One Aussie farmer, John Foss, spied the trend early. After heading to Mexico to follow up a study on a small group of healthy individuals in an otherwise unhealthy population, he discovered the only difference between the groups was chia consumption. He analysed the seeds, realised their nutritional value and then capitalised on the lack of supply. He founded The Chia Co. in 2003 and launched the retail brand in 2009. A decade after the company’s inception, Chia Pods – individually packaged chia puddings – hit supermarket shelves.

“People have been creating their own chia puddings for years, which has always excited me,” says Foss. “Kelly Slater became our global ambassador when we noticed an Instagram post he shared of his own homemade chia pudding.”

Pork belly futures were traded in the US from the early ‘60s up until 2011 when frozen bellies had long lost their relevance. But as Dan Hong (executive chef of Merivale’s Mr. Wong, Ms. G’s, Papi Chulo and El Loco) points out, pork belly has been the most prized part of the pig in Asia for centuries.

“The Western world has only really embraced it in the last 10 to 15 years,” says Hong. “Pork belly has the best of both worlds; it’s got that layer of fat, then meat, then fat, then meat and if you roast it it’s got that really crispy skin. I think that’s why everyone loves pork belly.”

Hong recalls pork belly sneaking onto Australian menus when he first started cooking in the early noughties. There was a transition from duck confit to pork belly sparked, in his opinion, by Quay’s Peter Gilmore, who served the latter with scallops around 2001.

“It’s like fashion. A few years ago, Chanel decided to rerelease espadrilles and now all chicks are wearing espadrilles.
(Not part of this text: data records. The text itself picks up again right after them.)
Metabolic pathways - Gemella haemolysans (part 1 of 3)
KEGG pathway gha01100
Organism: Gemella haemolysans (Prokaryotes > Bacteria > Bacilli > Gemella)
Only part of this genome's gene assignments is listed here.
Class: Pathway map

Pentose phosphate pathway (Pentose phosphate cycle) (module M00004, complete in this genome):
1. beta-D-Glucose 6-phosphate <=> D-Glucono-1,5-lactone 6-phosphate. beta-D-Glucose 6-phosphate + NADP+ <=> D-Glucono-1,5-lactone 6-phosphate + NADPH + H+ (R02736, EC 1.1.1.363, 1.1.1.49). Catalysed by glucose-6-phosphate 1-dehydrogenase: zwf (NCTC10459_01508). Alternatively: beta-D-Glucose 6-phosphate + NAD+ <=> D-Glucono-1,5-lactone 6-phosphate + NADH + H+ (R10907, EC 1.1.1.363). Catalysed by glucose-6-phosphate 1-dehydrogenase: zwf.
2. D-Glucono-1,5-lactone 6-phosphate <=> 6-Phospho-D-gluconate. D-Glucono-1,5-lactone 6-phosphate + H2O <=> 6-Phospho-D-gluconate (R02035, EC 3.1.1.31). Catalysed by 6-phosphogluconolactonase: NCTC10459_00151.
3. 6-Phospho-D-gluconate <=> D-Ribulose 5-phosphate. 6-Phospho-D-gluconate + NADP+ <=> D-Ribulose 5-phosphate + CO2 + NADPH + H+ (R01528, EC 1.1.1.44). Catalysed by 6-phosphogluconate dehydrogenase: yqjI (NCTC10459_01509). Alternatively: 6-Phospho-D-gluconate + NAD+ <=> D-Ribulose 5-phosphate + CO2 + NADH + H+ (R10221, EC 1.1.1.343). Catalysed by 6-phosphogluconate dehydrogenase: yqjI.
4. D-Ribulose 5-phosphate <=> D-Xylulose 5-phosphate (R01529, EC 5.1.3.1). Catalysed by ribulose-phosphate 3-epimerase: rpe (NCTC10459_01072).
5. From the product of step 3: D-Ribulose 5-phosphate <=> D-Ribose 5-phosphate. D-Ribose 5-phosphate <=> D-Ribulose 5-phosphate (R01056, EC 5.3.1.6). Catalysed by ribose 5-phosphate isomerase A: rpiA (NCTC10459_00198).
6. D-Ribose 5-phosphate + D-Xylulose 5-phosphate <=> Sedoheptulose 7-phosphate + D-Glyceraldehyde 3-phosphate. Sedoheptulose 7-phosphate + D-Glyceraldehyde 3-phosphate <=> D-Ribose 5-phosphate + D-Xylulose 5-phosphate (R01641, EC 2.2.1.1). Catalysed by transketolase: tkt (NCTC10459_00928).
7. Sedoheptulose 7-phosphate + D-Glyceraldehyde 3-phosphate <=> D-Erythrose 4-phosphate + D-Fructose 6-phosphate (R08575, EC 2.2.1.2). Catalysed by transaldolase: tal (NCTC10459_01297).
8. D-Erythrose 4-phosphate + D-Xylulose 5-phosphate <=> D-Fructose 6-phosphate + D-Glyceraldehyde 3-phosphate. D-Fructose 6-phosphate + D-Glyceraldehyde 3-phosphate <=> D-Erythrose 4-phosphate + D-Xylulose 5-phosphate (R01067, EC 2.2.1.1). Catalysed by transketolase: tkt.
9. D-Fructose 6-phosphate <=> alpha-D-Glucose 6-phosphate. alpha-D-Glucose 6-phosphate <=> D-Fructose 6-phosphate (R13199, EC 5.3.1.9). Catalysed by glucose-6-phosphate isomerase: pgi (NCTC10459_01339).
10. alpha-D-Glucose 6-phosphate <=> beta-D-Glucose 6-phosphate (R02739, EC 5.3.1.9). Catalysed by glucose-6-phosphate isomerase: pgi.

De novo purine biosynthesis, PRPP + glutamine => IMP (module M00048, complete in this genome):
1. 5-Phospho-alpha-D-ribose 1-diphosphate + L-Glutamine <=> 5-Phosphoribosylamine. 5-Phosphoribosylamine + Diphosphate + L-Glutamate <=> L-Glutamine + 5-Phospho-alpha-D-ribose 1-diphosphate + H2O (R01072, EC 2.4.2.14). Catalysed by amidophosphoribosyltransferase: purF (NCTC10459_00797).
2. 5-Phosphoribosylamine <=> 5'-Phosphoribosylglycinamide. ATP + 5-Phosphoribosylamine + Glycine <=> ADP + Orthophosphate + 5'-Phosphoribosylglycinamide (R04144, EC 6.3.4.13). Catalysed by phosphoribosylamine---glycine ligase: purD (NCTC10459_00801).
3. 5'-Phosphoribosylglycinamide <=> 5'-Phosphoribosyl-N-formylglycinamide. 10-Formyltetrahydrofolate + 5'-Phosphoribosylglycinamide <=> Tetrahydrofolate + 5'-Phosphoribosyl-N-formylglycinamide (R04325, EC 2.1.2.2). Catalysed by phosphoribosylglycinamide formyltransferase 1: purN (NCTC10459_00799).
4. 5'-Phosphoribosyl-N-formylglycinamide <=> 2-(Formamido)-N1-(5'-phosphoribosyl)acetamidine. ATP + 5'-Phosphoribosyl-N-formylglycinamide + L-Glutamine + H2O <=> ADP + Orthophosphate + 2-(Formamido)-N1-(5'-phosphoribosyl)acetamidine + L-Glutamate (R04463, EC 6.3.5.3). Catalysed by phosphoribosylformylglycinamidine synthase: purL (NCTC10459_00795).
5. 2-(Formamido)-N1-(5'-phosphoribosyl)acetamidine <=> Aminoimidazole ribotide. ATP + 2-(Formamido)-N1-(5'-phosphoribosyl)acetamidine <=> ADP + Orthophosphate + Aminoimidazole ribotide (R04208, EC 6.3.3.1). Catalysed by phosphoribosylformylglycinamidine cyclo-ligase: purM (NCTC10459_00798).
6. Aminoimidazole ribotide <=> 5-Carboxyamino-1-(5-phospho-D-ribosyl)imidazole. ATP + Aminoimidazole ribotide + HCO3- <=> ADP + Orthophosphate + 5-Carboxyamino-1-(5-phospho-D-ribosyl)imidazole (R07404, EC 6.3.4.18). Catalysed by 5-(carboxyamino)imidazole ribonucleotide synthase: purK (NCTC10459_00794).
7. 5-Carboxyamino-1-(5-phospho-D-ribosyl)imidazole <=> 1-(5-Phospho-D-ribosyl)-5-amino-4-imidazolecarboxylate (R07405, EC 5.4.99.18). Catalysed by 5-(carboxyamino)imidazole ribonucleotide mutase: purE (NCTC10459_00793).
8. 1-(5-Phospho-D-ribosyl)-5-amino-4-imidazolecarboxylate <=> 1-(5'-Phosphoribosyl)-5-amino-4-(N-succinocarboxamide)-imidazole. ATP + 1-(5-Phospho-D-ribosyl)-5-amino-4-imidazolecarboxylate + L-Aspartate <=> ADP + Orthophosphate + 1-(5'-Phosphoribosyl)-5-amino-4-(N-succinocarboxamide)-imidazole (R04591, EC 6.3.2.6). Catalysed by phosphoribosylaminoimidazole-succinocarboxamide synthase: purC (NCTC10459_00796).
9. 1-(5'-Phosphoribosyl)-5-amino-4-(N-succinocarboxamide)-imidazole <=> 1-(5'-Phosphoribosyl)-5-amino-4-imidazolecarboxamide. 1-(5'-Phosphoribosyl)-5-amino-4-(N-succinocarboxamide)-imidazole <=> Fumarate + 1-(5'-Phosphoribosyl)-5-amino-4-imidazolecarboxamide (R04559, EC 4.3.2.2). Catalysed by adenylosuccinate lyase: purB (NCTC10459_00802).
10. 1-(5'-Phosphoribosyl)-5-amino-4-imidazolecarboxamide <=> 1-(5'-Phosphoribosyl)-5-formamido-4-imidazolecarboxamide. 10-Formyltetrahydrofolate + 1-(5'-Phosphoribosyl)-5-amino-4-imidazolecarboxamide <=> Tetrahydrofolate + 1-(5'-Phosphoribosyl)-5-formamido-4-imidazolecarboxamide (R04560, EC 2.1.2.3). Catalysed by phosphoribosylaminoimidazolecarboxamide formyltransferase / IMP cyclohydrolase: purH (NCTC10459_00800).
11. 1-(5'-Phosphoribosyl)-5-formamido-4-imidazolecarboxamide <=> IMP. IMP + H2O <=> 1-(5'-Phosphoribosyl)-5-formamido-4-imidazolecarboxamide (R01127, EC 3.5.4.10). Catalysed by phosphoribosylaminoimidazolecarboxamide formyltransferase / IMP cyclohydrolase: purH.

Methionine biosynthesis, aspartate => homoserine => methionine (module M00017, complete in this genome):
1. L-Aspartate <=> 4-Phospho-L-aspartate. ATP + L-Aspartate <=> ADP + 4-Phospho-L-aspartate (R00480, EC 2.7.2.4). Catalysed by aspartate kinase: thrA (NCTC10459_00333).
2. 4-Phospho-L-aspartate <=> L-Aspartate 4-semialdehyde. L-Aspartate 4-semialdehyde + Orthophosphate + NADP+ <=> 4-Phospho-L-aspartate + NADPH + H+ (R02291, EC 1.2.1.11). Catalysed by aspartate-semialdehyde dehydrogenase: asd (NCTC10459_00329).
3. L-Aspartate 4-semialdehyde <=> L-Homoserine. L-Homoserine + NAD+ <=> L-Aspartate 4-semialdehyde + NADH + H+ (R01773, EC 1.1.1.3). Catalysed by homoserine dehydrogenase: hom (NCTC10459_00332). Alternatively: L-Homoserine + NADP+ <=> L-Aspartate 4-semialdehyde + NADPH + H+ (R01775, EC 1.1.1.3). Catalysed by homoserine dehydrogenase: hom.
4. L-Homoserine <=> O-Succinyl-L-homoserine. Succinyl-CoA + L-Homoserine <=> CoA + O-Succinyl-L-homoserine (R01777, EC 2.3.1.46). Catalysed by homoserine O-succinyltransferase/O-acetyltransferase: metA (NCTC10459_00303).
5. O-Succinyl-L-homoserine <=> L-Cystathionine. O-Succinyl-L-homoserine + L-Cysteine <=> L-Cystathionine + Succinate (R03260, EC 2.5.1.48). Catalysed by cystathionine gamma-synthase: metI (NCTC10459_01102).
6. From the product of step 3: L-Homoserine <=> O-Phospho-L-homoserine. ATP + L-Homoserine <=> ADP + O-Phospho-L-homoserine (R01771, EC 2.7.1.39). Catalysed by homoserine kinase: thrB (NCTC10459_00330).
7. O-Phospho-L-homoserine <=> L-Cystathionine. Reaction R13363. No gene of this genome is placed on this step.
8. L-Cystathionine <=> L-Homocysteine. L-Cystathionine + H2O <=> L-Homocysteine + Ammonia + Pyruvate (R01286, EC 4.4.1.13). Catalysed by cysteine-S-conjugate beta-lyase: patB (NCTC10459_01101).
9. L-Homocysteine <=> L-Methionine. 5-Methyltetrahydrofolate + L-Homocysteine <=> Tetrahydrofolate + L-Methionine (R00946, EC 2.1.1.13). Catalysed by methionine synthase / methylenetetrahydrofolate reductase (NADH): metH (NCTC10459_01407). Alternatively: 5-Methyltetrahydropteroyltri-L-glutamate + L-Homocysteine <=> Tetrahydropteroyltri-L-glutamate + L-Methionine (R04405, EC 2.1.1.14). Catalysed by 5-methyltetrahydropteroyltriglutamate--homocysteine methyltransferase: metE_1 (NCTC10459_00679), metE_2 (NCTC10459_01406).

UDP-MurNAc biosynthesis, Fru-6P => UDP-MurNAc (module M00995, complete in this genome):
1. D-Fructose 6-phosphate <=> D-Glucosamine 6-phosphate. L-Glutamine + D-Fructose 6-phosphate <=> L-Glutamate + D-Glucosamine 6-phosphate (R00768, EC 2.6.1.16). Catalysed by glutamine---fructose-6-phosphate transaminase (isomerizing): glmS (NCTC10459_01717).
2. D-Glucosamine 6-phosphate <=> alpha-D-Glucosamine 1-phosphate. alpha-D-Glucosamine 1-phosphate <=> D-Glucosamine 6-phosphate (R02060, EC 5.4.2.10). Catalysed by phosphoglucosamine mutase: glmM (NCTC10459_00507).
3. alpha-D-Glucosamine 1-phosphate <=> N-Acetyl-alpha-D-glucosamine 1-phosphate. Acetyl-CoA + alpha-D-Glucosamine 1-phosphate <=> CoA + N-Acetyl-alpha-D-glucosamine 1-phosphate (R05332, EC 2.3.1.157). Catalysed by bifunctional UDP-N-acetylglucosamine pyrophosphorylase / glucosamine-1-phosphate N-acetyltransferase: glmU (NCTC10459_01318).
4. N-Acetyl-alpha-D-glucosamine 1-phosphate <=> UDP-N-acetyl-alpha-D-glucosamine. UTP + N-Acetyl-alpha-D-glucosamine 1-phosphate <=> Diphosphate + UDP-N-acetyl-alpha-D-glucosamine (R00416, EC 2.7.7.23). Catalysed by bifunctional UDP-N-acetylglucosamine pyrophosphorylase / glucosamine-1-phosphate N-acetyltransferase: glmU.
5. UDP-N-acetyl-alpha-D-glucosamine <=> UDP-N-acetyl-3-(1-carboxyvinyl)-D-glucosamine. Phosphoenolpyruvate + UDP-N-acetyl-alpha-D-glucosamine <=> UDP-N-acetyl-3-(1-carboxyvinyl)-D-glucosamine + Orthophosphate (R00660, EC 2.5.1.7). Catalysed by UDP-N-acetylglucosamine 1-carboxyvinyltransferase: murAA (NCTC10459_01444).
6. UDP-N-acetyl-3-(1-carboxyvinyl)-D-glucosamine <=> UDP-N-acetylmuramate. UDP-N-acetylmuramate + NAD+ <=> UDP-N-acetyl-3-(1-carboxyvinyl)-D-glucosamine + NADH + H+ (R03191, EC 1.3.1.98). Catalysed by UDP-N-acetylmuramate dehydrogenase: murB (NCTC10459_01152). Alternatively: UDP-N-acetylmuramate + NADP+ <=> UDP-N-acetyl-3-(1-carboxyvinyl)-D-glucosamine + NADPH + H+ (R03192, EC 1.3.1.98). Catalysed by UDP-N-acetylmuramate dehydrogenase: murB.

You can consider Peter Gilmore one of the best chefs in Australia – he’s like a big designer who decides to put pork belly on the menu and boom, it just trickles down,” he says.

Caramelised pork belly has since evolved. At Hong’s restaurants it’s served in bánh mì at Ms. G’s, as five-spice-roasted pork belly at Mr. Wong and Papi Chulo offers a smoked-maple black-pepper version. Hong thinks belly is here to stay. “Pork belly is not really a trend anymore. When people see pork on a menu, it’s usually pork belly now. The new trend is probably pork jowl or pork cheek.